Understanding Images: How Butterflies ‘Wink’ Only Some of their Eyespots in Response to Temperature
September’s issue image depicts the work of Monteiro et al, which presents a molecular mechanism for the control of phenotypic plasticity in butterfly wing patterns.
Shivam Bhardwaj is a PhD candidate working on a thesis on mechanisms of eyespot plasticity. Antónia Monteiro is Associate Professor at the National University of Singapore and Yale-NUS-College, where her research investigates the evolution and development of butterfly wing patterns. More information about the authors of this blog, and their research, can be found here.
Competing interests: Shivam Bhardwaj and Antónia Monteiro are authors of the article discussed in this post.
Adaptations and Phenotypic Plasticity
In nature, animals have devised different strategies to survive in different environments. These include the ability to develop large decoy patterns on their bodies, allowing them to deflect attacks from predators, or alternatively develop camouflage patterns, which make them inconspicuous to predators. Some animals, however, instead of adopting the same strategy all year round, have evolved the ability to adjust strategies to maximize their survival in changing environments. This type of adaptation is called phenotypic plasticity and often evolves in species that experience recurrent and predictable changes in their environments. Some prominent examples from nature include variations in horn sizes in male dung beetles, coloration in grasshoppers, and color patterns in butterflies.
This month’s PLOS Genetics Issue Image shows a mating pair of Bicyclus anynana butterflies. These tropical African butterflies experience two major seasons (Dry and Wet) in their natural habitats. They encounter different predators in each season and hence they have evolved to develop two very different-looking phenotypic forms, each highly adapted to the specific season. The Wet Season (WS) form has big and bright concentric circular patterns on the wings (bottom butterfly in above image); the ‘eyespots’ help deflect invertebrate predator attacks to wing margins, allowing the butterfly to escape unharmed. The Dry Season (DS) form has dull wing color and cryptic eyespots (top butterfly in above image), improving its camouflage against the dry leaf litter, and hiding it from the sight of the more common vertebrate predators of this season.
Our work shows that not all eyespots undergo the same change in strategy.
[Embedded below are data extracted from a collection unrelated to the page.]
[Thiamine biosynthesis, prokaryotes, AIR (+ DXP/glycine) => TMP/TPP (module M00895, partly present)]
1. Sulfur-carrier protein <=> Adenylyl-[sulfur-carrier protein]. Reaction R07459. No gene of this genome is placed on this step.
2. Adenylyl-[sulfur-carrier protein] <=> Thiocarboxy-[sulfur-carrier protein]. Reaction R07461. No gene of this genome is placed on this step.
3. New starting compound: Glycine <=> Iminoglycine. Glycine + Oxygen <=> Iminoglycine + Hydrogen peroxide (R07463, EC 1.4.3.19). Catalysed by glycine oxidase: thiO (SM_b20616), SM_b20877.
4. 1-Deoxy-D-xylulose 5-phosphate + Iminoglycine + Thiocarboxy-[sulfur-carrier protein] <=> 2-[(2R,5Z)-2-Carboxy-4-methylthiazol-5(2H)-ylidene]ethyl phosphate. 1-Deoxy-D-xylulose 5-phosphate + Iminoglycine + Thiocarboxy-[sulfur-carrier protein] <=> 2-[(2R,5Z)-2-Carboxy-4-methylthiazol-5(2H)-ylidene]ethyl phosphate + Sulfur-carrier protein + 2 H2O (R10247, EC 2.8.1.10). Catalysed by thiazole synthase: thiG (SM_b20617).
5. 2-[(2R,5Z)-2-Carboxy-4-methylthiazol-5(2H)-ylidene]ethyl phosphate <=> 2-(2-Carboxy-4-methylthiazol-5-yl)ethyl phosphate. Reaction R09977. No gene of this genome is placed on this step.
6. New starting compound: Aminoimidazole ribotide <=> 4-Amino-2-methyl-5-(phosphooxymethyl)pyrimidine. Aminoimidazole ribotide + S-Adenosyl-L-methionine <=> 4-Amino-2-methyl-5-(phosphooxymethyl)pyrimidine + 5'-Deoxyadenosine + L-Methionine + Formate + CO (R03472, EC 4.1.99.17). Catalysed by phosphomethylpyrimidine synthase: thiC (SM_b20615).
7. 4-Amino-2-methyl-5-(phosphooxymethyl)pyrimidine <=> 4-Amino-5-hydroxymethyl-2-methylpyrimidine diphosphate. ATP + 4-Amino-2-methyl-5-(phosphooxymethyl)pyrimidine <=> ADP + 4-Amino-5-hydroxymethyl-2-methylpyrimidine diphosphate (R04509, EC 2.7.4.7). Catalysed by hydroxymethylpyrimidine/phosphomethylpyrimidine kinase: thiD (SM_b20962).
8. 4-Amino-5-hydroxymethyl-2-methylpyrimidine diphosphate + 2-(2-Carboxy-4-methylthiazol-5-yl)ethyl phosphate <=> Thiamin monophosphate. 4-Amino-5-hydroxymethyl-2-methylpyrimidine diphosphate + 2-(2-Carboxy-4-methylthiazol-5-yl)ethyl phosphate <=> Thiamin monophosphate + Diphosphate + CO2 (R10712, EC 2.5.1.3). Catalysed by thiamine-phosphate pyrophosphorylase: thiE (SM_b20618), thiE2 (SMc03996).
9. Thiamin monophosphate <=> Thiamin diphosphate. Reaction R00617. No gene of this genome is placed on this step.

[Methylcitrate cycle (module M00982, partly present)]
1. Oxaloacetate + Propanoyl-CoA <=> 2-Methylcitrate. Reaction R00931. No gene of this genome is placed on this step.
2. 2-Methylcitrate <=> 2-Methyl-trans-aconitate. Reaction R11263. No gene of this genome is placed on this step.
3. 2-Methyl-trans-aconitate <=> (Z)-But-2-ene-1,2,3-tricarboxylate. Reaction R11264. No gene of this genome is placed on this step.
4. (Z)-But-2-ene-1,2,3-tricarboxylate <=> (2S,3R)-3-Hydroxybutane-1,2,3-tricarboxylate. (2S,3R)-3-Hydroxybutane-1,2,3-tricarboxylate <=> (Z)-But-2-ene-1,2,3-tricarboxylate + H2O (R04425, EC 4.2.1.99). Catalysed by aconitate hydratase A / 2-methylisocitrate dehydratase: acnA.
5. (2S,3R)-3-Hydroxybutane-1,2,3-tricarboxylate <=> Succinate. (2S,3R)-3-Hydroxybutane-1,2,3-tricarboxylate <=> Pyruvate + Succinate (R00409, EC 4.1.3.30). Catalysed by isocitrate/methylisocitrate lyase: aceA.
6. Succinate <=> Fumarate. Reaction R02164 (sdhA, sdhB, sdhC, sdhD), as in step 8 of module M00009.
7. Fumarate <=> (S)-Malate. Reaction R01082 (fumC), as in step 9 of module M00009.
8. (S)-Malate <=> Oxaloacetate. Reaction R00342 (mdh), as in step 10 of module M00009.
Heme synthesis in Salmonella enterica subsp enterica serovar Enteritidis str 648898 4 5
Subsystem of AGORA2 Salmonella enterica subsp enterica serovar Enteritidis str 648898 4 5, a genome-scale metabolic model of Salmonella enterica subsp enterica serovar Enteritidis str 648898 4 5, version 2.01. It holds 9 reactions and 11 genes.

- Fe2+ + Protoporphyrin => 2 H+ + Protoheme in the cytosol. Ferrochelatase, Cytosol, encoded by SEEE9845_RS40920.
- Farnesyl diphosphate + H2O + Protoheme => Heme O + Diphosphate in the cytosol. Heme O synthase (EC 2.5.1.-), encoded by SEEE9845_RS41155.
- L-Glutamate 1-semialdehyde <=> 5-Amino-4-oxopentanoate in the cytosol. glutamate-1-semialdehyde aminotransferase (EC 5.4.3.8), encoded by SEEE9845_RS37490.
- 2 5-Amino-4-oxopentanoate => 2 H2O + H+ + Porphobilinogen in the cytosol. Porphobilinogen Synthase (EC 4.2.1.24), encoded by SEEE9845_RS41495.
- H2O + 4 Porphobilinogen => Hydroxymethylbilane + 4 Ammonium in the cytosol. Hydroxymethylbilane Synthase (EC 2.5.1.61, 4.3.1.8), encoded by SEEE9845_RS39960.
- Hydroxymethylbilane => H2O + Uroporphyrinogen III in the cytosol. Uroporphyrinogen-Iii Synthase (EC 4.2.1.75), encoded by (SEEE9845_RS39965 or WP_000025494.1) or (SEEE9845_RS41505 or WP_001272703.1).
- 4 H+ + Uroporphyrinogen III => 4 CO2 + Coproporphyrinogen III in the cytosol. Uroporphyrinogen Decarboxylase (Uroporphyrinogen Iii) (EC 4.1.1.37), encoded by SEEE9845_RS44605.
- Coproporphyrinogen III + 2 H+ + O2 => 2 CO2 + 2 H2O + Protoporphyrinogen IX in the cytosol. Coproporphyrinogen Oxidase (O2 Required) (EC 1.3.3.3), encoded by SEEE9845_RS39425.
- UroporphyrinogenI + 4 H+ => 4 CO2 + Coproporphyrinogen I in the cytosol. uroporphyrinogen decarboxylase (uroporphyrinogen I) (EC 4.1.1.37), encoded by SEEE9845_RS44605.
Reductive pentose phosphate cycle (Calvin cycle) (module M00165, partly present)
1) CO2 + D-Ribulose 1,5-bisphosphate <=> 3-Phospho-D-glycerate. Reaction R00024. No gene of this genome is placed on this step.
2) 3-Phospho-D-glycerate <=> 3-Phospho-D-glyceroyl phosphate. ATP + 3-Phospho-D-glycerate <=> ADP + 3-Phospho-D-glyceroyl phosphate (R01512, EC 2.7.2.3). Catalysed by phosphoglycerate kinase: NLJ82_25195.
3) 3-Phospho-D-glyceroyl phosphate <=> D-Glyceraldehyde 3-phosphate. D-Glyceraldehyde 3-phosphate + Orthophosphate + NAD+ <=> 3-Phospho-D-glyceroyl phosphate + NADH + H+ (R01061, EC 1.2.1.12, 1.2.1.59). Catalysed by glyceraldehyde 3-phosphate dehydrogenase (phosphorylating): gap (NLJ82_25200); glyceraldehyde-3-phosphate dehydrogenase (NAD(P)+) (phosphorylating): NLJ82_22415. Alternatively: D-Glyceraldehyde 3-phosphate + Orthophosphate + NADP+ <=> 3-Phospho-D-glyceroyl phosphate + NADPH + H+ (R01063, EC 1.2.1.59). Catalysed by glyceraldehyde-3-phosphate dehydrogenase (NAD(P)+) (phosphorylating): NLJ82_22415.
4) D-Glyceraldehyde 3-phosphate <=> Glycerone phosphate (R01015, EC 5.3.1.1). Catalysed by triosephosphate isomerase (TIM): tpiA (NLJ82_25190).
5) D-Glyceraldehyde 3-phosphate + Glycerone phosphate <=> D-Fructose 1,6-bisphosphate. D-Fructose 1,6-bisphosphate <=> Glycerone phosphate + D-Glyceraldehyde 3-phosphate (R01068, EC 4.1.2.13). Catalysed by fructose-bisphosphate aldolase, class II: NLJ82_26320.
6) D-Fructose 1,6-bisphosphate <=> D-Fructose 6-phosphate. D-Fructose 1,6-bisphosphate + H2O <=> D-Fructose 6-phosphate + Orthophosphate (R00762, EC 3.1.3.11). Catalysed by fructose-1,6-bisphosphatase II: glpX (NLJ82_24370), glpX (NLJ82_26310).
7) D-Fructose 6-phosphate + D-Glyceraldehyde 3-phosphate <=> D-Erythrose 4-phosphate + D-Xylulose 5-phosphate. Reaction R01067 (tkt), as in step 1 of module M00007.
8) D-Erythrose 4-phosphate + Glycerone phosphate <=> Sedoheptulose 1,7-bisphosphate. Sedoheptulose 1,7-bisphosphate <=> Glycerone phosphate + D-Erythrose 4-phosphate (R01829, EC 4.1.2.13). Catalysed by fructose-bisphosphate aldolase, class II: NLJ82_26320.
9) From the product of step 7: D-Erythrose 4-phosphate + D-Fructose 6-phosphate <=> Sedoheptulose 7-phosphate + D-Glyceraldehyde 3-phosphate. Reaction R08575 (fsa), as in step 2 of module M00007.
10) From the product of step 8: Sedoheptulose 1,7-bisphosphate <=> Sedoheptulose 7-phosphate. Reaction R01845. No gene of this genome is placed on this step.
11) Sedoheptulose 7-phosphate + D-Glyceraldehyde 3-phosphate <=> D-Ribose 5-phosphate + D-Xylulose 5-phosphate. Reaction R01641 (tkt), as in step 3 of module M00007.
12) D-Ribose 5-phosphate <=> D-Ribulose 5-phosphate. Reaction R01056 (rpiA, rpiB), as in step 5 of module M00007.
13) From the product of step 11: D-Xylulose 5-phosphate <=> D-Ribulose 5-phosphate. Reaction R01529 (rpe), as in step 4 of module M00007.
14) D-Ribulose 5-phosphate <=> D-Ribulose 1,5-bisphosphate. Reaction R01523. No gene of this genome is placed on this step.

Reductive citrate cycle (Arnon-Buchanan cycle) (module M00173, partly present)
1) Acetyl-CoA <=> Pyruvate. 2 Reduced ferredoxin + Acetyl-CoA + CO2 + 2 H+ <=> 2 Oxidized ferredoxin + Pyruvate + CoA (R01196, EC 1.2.7.11). Catalysed by 2-oxoglutarate/2-oxoacid ferredoxin oxidoreductase subunit alpha: NLJ82_18160; 2-oxoglutarate/2-oxoacid ferredoxin oxidoreductase subunit beta: NLJ82_18155.
2) Pyruvate <=> Phosphoenolpyruvate. Reaction R00199 or R00206. No gene of this genome is placed on this step.
3) Phosphoenolpyruvate <=> Oxaloacetate. Reaction R00345. No gene of this genome is placed on this step.
  Alternative to steps 2-3: Pyruvate <=> Oxaloacetate. ATP + Pyruvate + HCO3- <=> ADP + Orthophosphate + Oxaloacetate (R00344, EC 6.4.1.1). Catalysed by pyruvate carboxylase: pyc (NLJ82_19145).
4) Oxaloacetate <=> (S)-Malate. Reaction R00342 (mdh), as in step 8 of module M00982.
5) (S)-Malate <=> Fumarate. Reaction R01082 (fumA, fumC), as in step 7 of module M00982.
6) Fumarate <=> Succinate. Reaction R02164 (sdhA, sdhB, sdhC), as in step 6 of module M00982.
7) Succinate <=> Succinyl-CoA. ATP + Succinate + CoA <=> ADP + Orthophosphate + Succinyl-CoA (R00405, EC 6.2.1.5). Catalysed by succinyl-CoA synthetase alpha subunit: sucD (NLJ82_18565); succinyl-CoA synthetase beta subunit: sucC (NLJ82_18570).
8) Succinyl-CoA <=> 2-Oxoglutarate. 2 Reduced ferredoxin + Succinyl-CoA + CO2 + 2 H+ <=> 2 Oxidized ferredoxin + 2-Oxoglutarate + CoA (R01197, EC 1.2.7.11, 1.2.7.3). Catalysed by 2-oxoglutarate/2-oxoacid ferredoxin oxidoreductase subunit alpha: NLJ82_18160; 2-oxoglutarate/2-oxoacid ferredoxin oxidoreductase subunit beta: NLJ82_18155.
9) 2-Oxoglutarate <=> Isocitrate. Isocitrate + NADP+ <=> 2-Oxoglutarate + CO2 + NADPH + H+ (R00267, EC 1.1.1.42). Catalysed by isocitrate dehydrogenase: icd (NLJ82_22465).
10) Isocitrate <=> cis-Aconitate. Isocitrate <=> cis-Aconitate + H2O (R01900, EC 4.2.1.3). Catalysed by aconitate hydratase: acnA.
11) cis-Aconitate <=> Citrate. Citrate <=> cis-Aconitate + H2O (R01325, EC 4.2.1.3). Catalysed by aconitate hydratase: acnA.
12) Citrate <=> (3S)-Citryl-CoA. Reaction R01322. No gene of this genome is placed on this step.
13) (3S)-Citryl-CoA <=> Oxaloacetate + Acetyl-CoA. Reaction R00354. No gene of this genome is placed on this step.

Pentose phosphate pathway (Pentose phosphate cycle) (module M00004, partly present)
1) beta-D-Glucose 6-phosphate <=> D-Glucono-1,5-lactone 6-phosphate. beta-D-Glucose 6-phosphate + NADP+ <=> D-Glucono-1,5-lactone 6-phosphate + NADPH + H+ (R02736, EC 1.1.1.363, 1.1.1.49). Catalysed by glucose-6-phosphate 1-dehydrogenase: zwf (NLJ82_15965). Alternatively: beta-D-Glucose 6-phosphate + NAD+ <=> D-Glucono-1,5-lactone 6-phosphate + NADH + H+ (R10907, EC 1.1.1.363). Catalysed by glucose-6-phosphate 1-dehydrogenase: zwf.
2) D-Glucono-1,5-lactone 6-phosphate <=> 6-Phospho-D-gluconate. Reaction R02035. No gene of this genome is placed on this step.
3) 6-Phospho-D-gluconate <=> D-Ribulose 5-phosphate. 6-Phospho-D-gluconate + NADP+ <=> D-Ribulose 5-phosphate + CO2 + NADPH + H+ (R01528, EC 1.1.1.44). Catalysed by 6-phosphogluconate dehydrogenase: gndA (NLJ82_00995), gnd (NLJ82_15955). Alternatively: 6-Phospho-D-gluconate + NAD+ <=> D-Ribulose 5-phosphate + CO2 + NADH + H+ (R10221, EC 1.1.1.343). Catalysed by 6-phosphogluconate dehydrogenase: gndA, gnd.
4) D-Ribulose 5-phosphate <=> D-Xylulose 5-phosphate. Reaction R01529 (rpe), as in step 4 of module M00007.
5) From the product of step 3: D-Ribulose 5-phosphate <=> D-Ribose 5-phosphate. Reaction R01056 (rpiA, rpiB), as in step 5 of module M00007.
6) D-Ribose 5-phosphate + D-Xylulose 5-phosphate <=> Sedoheptulose 7-phosphate + D-Glyceraldehyde 3-phosphate. Reaction R01641 (tkt), as in step 3 of module M00007.
7) Sedoheptulose 7-phosphate + D-Glyceraldehyde 3-phosphate <=> D-Erythrose 4-phosphate + D-Fructose 6-phosphate. Reaction R08575 (fsa), as in step 2 of module M00007.
8) D-Erythrose 4-phosphate + D-Xylulose 5-phosphate <=> D-Fructose 6-phosphate + D-Glyceraldehyde 3-phosphate. Reaction R01067 (tkt), as in step 1 of module M00007.
9) D-Fructose 6-phosphate <=> alpha-D-Glucose 6-phosphate. Reaction R13199. No gene of this genome is placed on this step.
10) alpha-D-Glucose 6-phosphate <=> beta-D-Glucose 6-phosphate. Reaction R02739. No gene of this genome is placed on this step.
Phenylalanine metabolism in Enterococcus faecalis V587
Subsystem of AGORA2 Enterococcus faecalis V587, a genome-scale metabolic model of Enterococcus faecalis V587, version 2.01. It holds 11 reactions and 13 genes.

reaction | equation | compartment | EC | gene rule | PMID
3-deoxy-D-arabino-heptulosonate 7-phosphate synthetase | D-Erythrose 4-phosphate + H2O + Phosphoenolpyruvate -> 2-Dehydro-3-deoxy-D-arabino-heptonate 7-phosphate + phosphate | cytosol | 4.1.2.15 | UCK_RS11225 and unknown genes | -
3-dehydroquinate synthase | 2-Dehydro-3-deoxy-D-arabino-heptonate 7-phosphate -> 3-Dehydroquinate + phosphate | cytosol | 4.2.3.4 | UCK_RS11230 | -
3-dehydroquinate dehydratase, irreversible | 3-Dehydroquinate -> 3-Dehydroshikimate + H2O | cytosol | 4.2.1.10 | UCK_RS12025 | -
shikimate dehydrogenase | 3-Dehydroshikimate + H+ + NADPH <-> NADP+ + Shikimate | cytosol | 1.1.1.25 | UCK_RS11220 | -
shikimate kinase | ATP + Shikimate -> ADP + H+ + Shikimate 5-phosphate | cytosol | 2.7.1.71 | 1158623.3.1262_1.peg | -
3-phosphoshikimate 1-carboxyvinyltransferase | Phosphoenolpyruvate + Shikimate 5-phosphate <-> 5-O-(1-Carboxyvinyl)-3-phosphoshikimate + phosphate | cytosol | 2.5.1.19 | 1158623.3.1261.peg | -
chorismate synthase | 5-O-(1-Carboxyvinyl)-3-phosphoshikimate -> chorismate + phosphate | cytosol | 4.2.3.5 | 1158623.3.1259.peg | -
chorismate mutase | chorismate -> Prephenate | cytosol | 5.4.99.5 | 1158623.3.2573_10.peg or 1158623.3.3119_10.peg or 1158623.3.776_10.peg | -
L-arogenate:2-oxoglutarate aminotransferase | L-Arogenate + Oxaloacetate <-> L-aspartate + Prephenate | cytosol | 2.6.1.57 | 1158623.3.2024_21.peg or 1158623.3.608_21.peg | -
prephenate dehydratase | H+ + Prephenate -> CO2 + H2O + keto-phenylpyruvate | cytosol | 4.2.1.51 | 1158623.3.1263_13.peg | -
Phenylalanine Transaminase | 2-Oxoglutarate + L-phenylalanine <-> L-glutamate + keto-phenylpyruvate | cytosol | 2.6.1.1, 2.6.1.42, 2.6.1.5, 2.6.1.57, 2.6.1.58, 2.6.1.9 | 1158623.3.2024_21.peg or 1158623.3.608_21.peg | -
One subsystem of GCA_000012845.1 (dienerlab/2026_strain_course), a genome-scale metabolic model of an organism or community that the file does not name: 7 reactions and 2 genes.

- D-glucose-6-phosphate <=> D-fructose-6-phosphate in the cytosol. D-glucose-6-phosphate aldose-ketose-isomerase (EC 5.3.1.9), encoded by CP000140_1_146. KEGG R00771; MetaNetX MNXR106678.
- D-mannose-6-phosphate <=> D-fructose-6-phosphate in the cytosol. D-mannose-6-phosphate aldose-ketose-isomerase (EC 5.3.1.8), no gene assigned. KEGG R00772; MetaNetX MNXR106679.
- beta-D-Glucose 6-phosphate <=> D-fructose-6-phosphate in the cytosol. beta-D-Glucose 6-phosphate ketol-isomerase (EC 5.3.1.9), encoded by CP000140_1_146.
- ATP + D-Mannose => H+ + ADP + D-mannose-6-phosphate in the cytosol. ATP:D-mannose 6-phosphotransferase (EC 2.7.1.1, 2.7.1.2), encoded by CP000140_1_3626. KEGG R01326; MetaNetX MNXR95795.
- D-mannose-6-phosphate <=> 6-O-phosphonato-beta-D-fructofuranose in the cytosol. D-mannose-6-phosphate aldose-ketose-isomerase (EC 5.3.1.8), no gene assigned.
- 6-O-phosphonato-alpha-D-glucopyranose <=> 6-O-phosphonato-beta-D-fructofuranose in the cytosol. alpha-D-Glucose 6-phosphate ketol-isomerase (EC 5.3.1.9), encoded by CP000140_1_146.
- D-glucose-6-phosphate <=> beta-D-Glucose 6-phosphate in the cytosol. alpha-D-Glucose 6-phosphate ketol-isomerase (EC 5.3.1.9), encoded by CP000140_1_146.

Subsystem: 1,5-anhydrofructose degradation
1163742.3 (emmamglass/PATHGENN): Glutathione metabolism
Organism: Helicobacter pylori PeCan18
9 reactions and 5 genes.
The model file names no subsystems; reactions are grouped by the subsystem or pathway that their identifiers have in BiGG, VMH, KEGG or MetaCyc.

1. Isocitrate Dehydrogenase (Nadp+), EC 1.1.1.42
   NADP + Isocitrate -> NADPH + CO2 + 2-Oxoglutarate  (cytosol)
   Genes: hca:HPPC18_00120

2. S-adenosylmethioninamine:cadaverine 3-aminopropyltransferase, EC 2.5.1.16
   Cadaverine + S-Adenosylmethioninamine <-> Aminopropylcadaverine + H+ + 5-Methylthioadenosine  (cytosol)
   Genes: hca:HPPC18_04110

3. (5-Glutamyl)-peptide:amino-acid 5-glutamyltransferase, EC 2.3.2.2
   R-S-Glutathione + H2O <-> R-S-Cysteinylglycine + L-Glutamate  (cytosol)
   Genes: hca:HPPC18_05555

4. Glutathione Gamma-Glutamylaminopeptidase, EC 2.3.2.2, 3.4.19.13
   H2O + GSH <-> L-Glutamate + Cys-Gly  (cytosol)
   Genes: hca:HPPC18_05555

5. Glutathione:L-Amino-Acid 5-Glutamyltransferase, EC 2.3.2.2
   L-Amino acid + GSH <-> (5-L-Glutamyl)-L-amino acid + Cys-Gly  (cytosol)
   Genes: hca:HPPC18_05555

6. L-cysteinylglycine dipeptidase, EC 3.4.11.1, 3.4.11.2, 3.4.11.23
   H2O + Cys-Gly <-> Glycine + L-Cysteine  (cytosol)
   Genes: hca:HPPC18_02735

7. Cytosol Aminopeptidase, EC 3.4.11.1, 3.4.11.2, 3.4.11.23
   H2O + R-S-Cysteinylglycine <-> R-S-Alanine + Glycine  (cytosol)
   Genes: hca:HPPC18_02735

8. gamma-L-Glutamyl-L-cysteinyl-glycine:spermidine ligase (ADP-forming), EC 6.3.1.8, 6.3.1.9
   ATP + GSH + Spermidine -> Glutathionylspermidine + ADP + Phosphate + H+  (cytosol)
   Genes: zal:AZF00_15680

9. gamma-L-Glutamyl-L-cysteinyl-glycine:spermidine amidase, EC 3.5.1.-, 3.5.1.78
   H2O + Glutathionylspermidine <-> GSH + Spermidine  (cytosol)
   Genes: zal:AZF00_15680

The eyespots found on the hindwings, which are primarily visible to predators, are more likely to undergo change than their forewing counterparts. Large forewing eyespots are often hidden in the natural resting position of the butterfly and are displayed only conditionally – as a last resort to deflect predation or perhaps to attract mates at close distance. These forewing eyespots remain large and bright across both seasonal forms.
Both WS and DS butterflies share the same genotype yet have different phenotypic appearances. Each form can be induced under laboratory conditions by changes in developmental rearing temperature, which acts as a cue to indicate which season the adults will be born in. Our research, published in PLOS Genetics, identifies the molecular mechanisms that allow these butterflies to regulate the size and brightness of their hindwing eyespots, in response to developmental rearing temperature while keeping other eyespots unaltered and insensitive to rearing temperature.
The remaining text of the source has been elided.